Shift to ‘meaningful outcomes’ needed

Muhammad Shahzeb Khan
Harriette G.C. Van Spall

In a related editorial, Muhammad Shahzeb Khan, MD, MSc, assistant professor of medicine at Duke University School of Medicine, and Harriette G.C. Van Spall, MD, MPH, FRCPC, associate professor of medicine and scientist at the Population Health Research Institute at McMaster University in Hamilton, Ontario, Canada, wrote that trialists should consider shifting primary outcomes for health service trials toward “meaningful process outcomes,” such as uptake of evidence-based medical therapies, or patient-reported outcomes, such as health status or satisfaction with care.
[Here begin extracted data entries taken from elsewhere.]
8-amino-7-oxononanoate biosynthesis I in Undaria pinnatifida
Subsystem of phaeogem Undaria pinnatifida, a genome-scale metabolic model of Undaria pinnatifida. It holds 10 reactions and 14 genes.

1. BioC (RXN-11475)
   S-adenosyl-L-methionine + a malonyl-[acp] → a malonyl-[acp] methyl ester + S-adenosyl-L-homocysteine  (cytosol)
   Genes: predicted_SJ00077_vs_LG23

2. 3-oxo-glutaryl-[acp] methyl ester synthase (RXN-11474)
   a malonyl-[acp] methyl ester + a malonyl-[acp] + H+ → a soluble [acyl-carrier protein] + a 3-oxoglutaryl-[acp] methyl ester + CO2  (cytosol)
   Genes: (UNPIN0307CG0040) or (UNPIN0010CG0380)

3. 3-oxo-glutaryl-[acp] methyl ester reductase (RXN-11476)
   a 3-oxoglutaryl-[acp] methyl ester + NADPH + H+ → a (3R)-3-hydroxyglutaryl-[acp] methyl ester + NADP+  (cytosol)
   Genes: (UNPIN0219CG0160) or (UNPIN0030CG0120) or (UNPIN0161CG0250)

4. RXN-11477
   a (3R)-3-hydroxyglutaryl-[acp] methyl ester → a (2E)-enoylglutaryl-[acp] methyl ester + H2O  (cytosol)
   Genes: predicted_S_fusiforme_g2674_t1_vs_LG29

5. RXN-11478
   a (2E)-enoylglutaryl-[acp] methyl ester + NADH + H+ → a glutaryl-[acp] methyl ester + NAD+  (cytosol)
   Genes: (UNPIN0585CG0030) or (UNPIN0297CG0150)

6. RXN-11479
   a malonyl-[acp] + H+ + a glutaryl-[acp] methyl ester → a 3-oxopimeloyl-[acp] methyl ester + CO2 + a soluble [acyl-carrier protein]  (cytosol)
   Genes: (UNPIN0307CG0040) or (UNPIN0010CG0380)

7. 3-oxo-pimeloyl-[acp] methyl ester reductase (RXN-11480)
   a 3-oxopimeloyl-[acp] methyl ester + NADPH + H+ → a (3R)-3-hydroxypimeloyl-[acp] methyl ester + NADP+  (cytosol)
   Genes: (UNPIN0219CG0160) or (UNPIN0030CG0120) or (UNPIN0161CG0250)

8. RXN-11481
   a (3R)-3-hydroxypimeloyl-[acp] methyl ester → a (2E)-enoylpimeloyl-[acp] methyl ester + H2O  (cytosol)
   Genes: predicted_S_fusiforme_g2674_t1_vs_LG29

9. RXN-11482
   a (2E)-enoylpimeloyl-[acp] methyl ester + NADH + H+ → a pimeloyl-[acp] methyl ester + NAD+  (cytosol)
   Genes: (UNPIN0585CG0030) or (UNPIN0297CG0150)

10. RXN-11484
   a pimeloyl-[acp] + L-alanine + H+ → (8S)-8-amino-7-oxononanoate + CO2 + a soluble [acyl-carrier protein]  (cytosol)
   Genes: (UNPIN0001CG0820) or (UNPIN3479CG0020 and UNPIN0295CG0040) or (UNPIN0043CG0430) or (UNPIN3479CG0020) or (UNPIN3479CG0030 and UNPIN3479CG0020 and UNPIN0295CG0040)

“Important outcomes such as access, efficiency, and cost of care should also be considered,” Khan and Van Spall wrote. “Although the appeal of designing health service intervention trials with all-cause primary efficacy endpoints is understandable, we think that such an approach may not actually be necessary and may hinder the implementation of health care services that are beneficial to patients and the health care system.”